◆ Exercise
Return the run of lines below that opens with the line containing "- Map3k1 (mitogen-activated" and closes with the line containing "- Bcar1 (breast", keeping each one exact.

**** Task material

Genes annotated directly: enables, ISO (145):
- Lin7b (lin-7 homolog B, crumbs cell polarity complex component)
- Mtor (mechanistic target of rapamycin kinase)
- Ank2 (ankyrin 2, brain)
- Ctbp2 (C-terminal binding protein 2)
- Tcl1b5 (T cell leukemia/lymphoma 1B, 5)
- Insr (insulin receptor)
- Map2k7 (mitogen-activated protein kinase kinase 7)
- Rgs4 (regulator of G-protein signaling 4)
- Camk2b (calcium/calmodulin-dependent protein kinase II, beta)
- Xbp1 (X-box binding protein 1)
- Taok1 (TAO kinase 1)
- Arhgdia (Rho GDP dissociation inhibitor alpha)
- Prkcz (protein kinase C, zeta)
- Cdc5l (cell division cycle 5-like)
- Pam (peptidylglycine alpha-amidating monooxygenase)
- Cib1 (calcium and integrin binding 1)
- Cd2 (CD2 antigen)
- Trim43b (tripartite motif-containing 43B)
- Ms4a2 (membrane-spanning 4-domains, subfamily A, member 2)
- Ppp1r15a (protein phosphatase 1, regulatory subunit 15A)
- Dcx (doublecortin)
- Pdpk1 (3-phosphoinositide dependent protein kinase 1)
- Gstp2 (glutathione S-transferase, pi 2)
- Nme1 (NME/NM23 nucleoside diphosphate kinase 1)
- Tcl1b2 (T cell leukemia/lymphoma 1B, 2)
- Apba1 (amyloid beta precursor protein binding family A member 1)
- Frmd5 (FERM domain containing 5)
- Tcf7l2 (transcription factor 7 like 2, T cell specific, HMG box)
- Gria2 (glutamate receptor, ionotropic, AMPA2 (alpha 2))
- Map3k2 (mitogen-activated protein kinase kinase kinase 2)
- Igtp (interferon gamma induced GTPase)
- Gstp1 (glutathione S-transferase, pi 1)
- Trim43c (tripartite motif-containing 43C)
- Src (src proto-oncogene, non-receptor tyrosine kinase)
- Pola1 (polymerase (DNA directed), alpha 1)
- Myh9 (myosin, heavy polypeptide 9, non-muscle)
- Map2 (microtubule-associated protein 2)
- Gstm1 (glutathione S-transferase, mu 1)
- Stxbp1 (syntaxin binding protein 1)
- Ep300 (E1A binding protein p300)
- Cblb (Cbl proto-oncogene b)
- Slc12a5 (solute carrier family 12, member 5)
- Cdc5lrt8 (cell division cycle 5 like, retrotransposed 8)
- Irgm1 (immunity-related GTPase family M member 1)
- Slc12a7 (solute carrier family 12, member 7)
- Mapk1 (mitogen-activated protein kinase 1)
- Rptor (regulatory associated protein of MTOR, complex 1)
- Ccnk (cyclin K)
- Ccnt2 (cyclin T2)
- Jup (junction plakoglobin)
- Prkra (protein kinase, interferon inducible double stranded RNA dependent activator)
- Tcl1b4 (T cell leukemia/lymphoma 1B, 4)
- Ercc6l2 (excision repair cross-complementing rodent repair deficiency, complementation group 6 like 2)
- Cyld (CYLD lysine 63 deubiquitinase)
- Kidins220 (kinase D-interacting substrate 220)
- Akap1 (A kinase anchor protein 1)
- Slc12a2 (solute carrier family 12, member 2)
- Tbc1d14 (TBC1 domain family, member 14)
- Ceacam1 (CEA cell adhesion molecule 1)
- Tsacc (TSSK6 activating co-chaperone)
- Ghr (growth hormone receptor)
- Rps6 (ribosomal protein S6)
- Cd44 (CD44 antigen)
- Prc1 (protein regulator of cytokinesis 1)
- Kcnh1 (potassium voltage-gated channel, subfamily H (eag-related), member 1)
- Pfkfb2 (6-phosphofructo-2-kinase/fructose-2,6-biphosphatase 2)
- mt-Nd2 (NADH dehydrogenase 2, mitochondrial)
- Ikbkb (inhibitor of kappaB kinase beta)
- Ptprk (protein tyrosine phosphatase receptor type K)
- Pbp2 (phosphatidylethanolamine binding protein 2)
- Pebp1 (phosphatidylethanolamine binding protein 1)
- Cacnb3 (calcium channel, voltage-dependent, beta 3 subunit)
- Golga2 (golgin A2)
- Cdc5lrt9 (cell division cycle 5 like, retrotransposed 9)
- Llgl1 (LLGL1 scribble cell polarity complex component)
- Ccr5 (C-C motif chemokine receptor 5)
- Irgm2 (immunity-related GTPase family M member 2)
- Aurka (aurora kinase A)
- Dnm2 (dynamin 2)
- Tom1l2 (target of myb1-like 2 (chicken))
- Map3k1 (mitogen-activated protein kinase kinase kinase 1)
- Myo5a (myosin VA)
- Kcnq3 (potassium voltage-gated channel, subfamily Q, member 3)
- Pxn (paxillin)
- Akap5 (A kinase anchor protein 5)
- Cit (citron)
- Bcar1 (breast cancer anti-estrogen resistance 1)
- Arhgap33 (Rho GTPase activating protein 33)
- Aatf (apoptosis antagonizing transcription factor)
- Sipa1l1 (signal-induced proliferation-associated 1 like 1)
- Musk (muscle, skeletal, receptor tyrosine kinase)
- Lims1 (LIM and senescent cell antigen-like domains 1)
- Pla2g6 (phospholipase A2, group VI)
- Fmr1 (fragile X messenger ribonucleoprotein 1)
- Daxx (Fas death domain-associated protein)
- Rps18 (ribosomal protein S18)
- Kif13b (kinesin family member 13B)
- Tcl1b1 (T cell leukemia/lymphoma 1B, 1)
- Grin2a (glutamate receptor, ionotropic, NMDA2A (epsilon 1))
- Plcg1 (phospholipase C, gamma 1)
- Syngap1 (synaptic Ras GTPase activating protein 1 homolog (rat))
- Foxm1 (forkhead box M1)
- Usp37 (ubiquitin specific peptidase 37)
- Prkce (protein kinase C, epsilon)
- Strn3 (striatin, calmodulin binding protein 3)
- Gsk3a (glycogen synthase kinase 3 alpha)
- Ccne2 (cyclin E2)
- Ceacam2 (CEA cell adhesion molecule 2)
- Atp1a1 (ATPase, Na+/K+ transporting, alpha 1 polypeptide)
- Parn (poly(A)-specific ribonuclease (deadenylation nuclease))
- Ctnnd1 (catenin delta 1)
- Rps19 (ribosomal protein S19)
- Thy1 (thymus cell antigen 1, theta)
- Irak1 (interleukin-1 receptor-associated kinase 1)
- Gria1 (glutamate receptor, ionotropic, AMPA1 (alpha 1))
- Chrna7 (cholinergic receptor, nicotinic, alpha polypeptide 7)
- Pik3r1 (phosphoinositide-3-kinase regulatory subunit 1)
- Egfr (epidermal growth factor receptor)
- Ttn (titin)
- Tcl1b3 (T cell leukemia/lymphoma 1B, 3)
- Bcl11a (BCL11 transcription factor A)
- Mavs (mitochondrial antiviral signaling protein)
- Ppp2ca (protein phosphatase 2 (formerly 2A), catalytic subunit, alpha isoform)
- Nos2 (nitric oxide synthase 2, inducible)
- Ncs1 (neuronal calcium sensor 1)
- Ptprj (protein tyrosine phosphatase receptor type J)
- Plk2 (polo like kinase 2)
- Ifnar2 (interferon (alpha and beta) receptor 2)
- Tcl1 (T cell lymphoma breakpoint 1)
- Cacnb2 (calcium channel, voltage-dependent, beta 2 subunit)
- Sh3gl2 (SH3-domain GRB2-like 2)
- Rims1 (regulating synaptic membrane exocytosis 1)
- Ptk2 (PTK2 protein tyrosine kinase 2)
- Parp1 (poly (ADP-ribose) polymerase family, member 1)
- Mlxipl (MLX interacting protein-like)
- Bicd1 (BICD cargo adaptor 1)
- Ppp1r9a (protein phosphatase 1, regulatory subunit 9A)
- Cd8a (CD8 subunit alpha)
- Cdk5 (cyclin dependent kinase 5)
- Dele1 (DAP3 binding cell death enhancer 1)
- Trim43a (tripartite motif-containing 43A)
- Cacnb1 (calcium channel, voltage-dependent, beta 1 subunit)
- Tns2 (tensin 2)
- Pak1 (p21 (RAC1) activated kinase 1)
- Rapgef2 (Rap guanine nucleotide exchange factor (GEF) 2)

********

◆ Answer space
- Map3k1 (mitogen-activated protein kinase kinase kinase 1)
- Myo5a (myosin VA)
- Kcnq3 (potassium voltage-gated channel, subfamily Q, member 3)
- Pxn (paxillin)
- Akap5 (A kinase anchor protein 5)
- Cit (citron)
- Bcar1 (breast cancer anti-estrogen resistance 1)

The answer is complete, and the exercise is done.